> **Directions for this task**
Could you return every record below exactly as it is written?

Stored records
# collagen type I trimer (GO:0005584)

Organism: Mus musculus
Source: miEAA, GO Annotations indirect mature

microRNAs (5):
mmu-miR-29b-3p mmu-miR-29b-1-5p mmu-let-7i-5p mmu-miR-29a-3p mmu-let-7e-5p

> **Problem solution**
# collagen type I trimer (GO:0005584)

Organism: Mus musculus
Source: miEAA, GO Annotations indirect mature

microRNAs (5):
mmu-miR-29b-3p mmu-miR-29b-1-5p mmu-let-7i-5p mmu-miR-29a-3p mmu-let-7e-5p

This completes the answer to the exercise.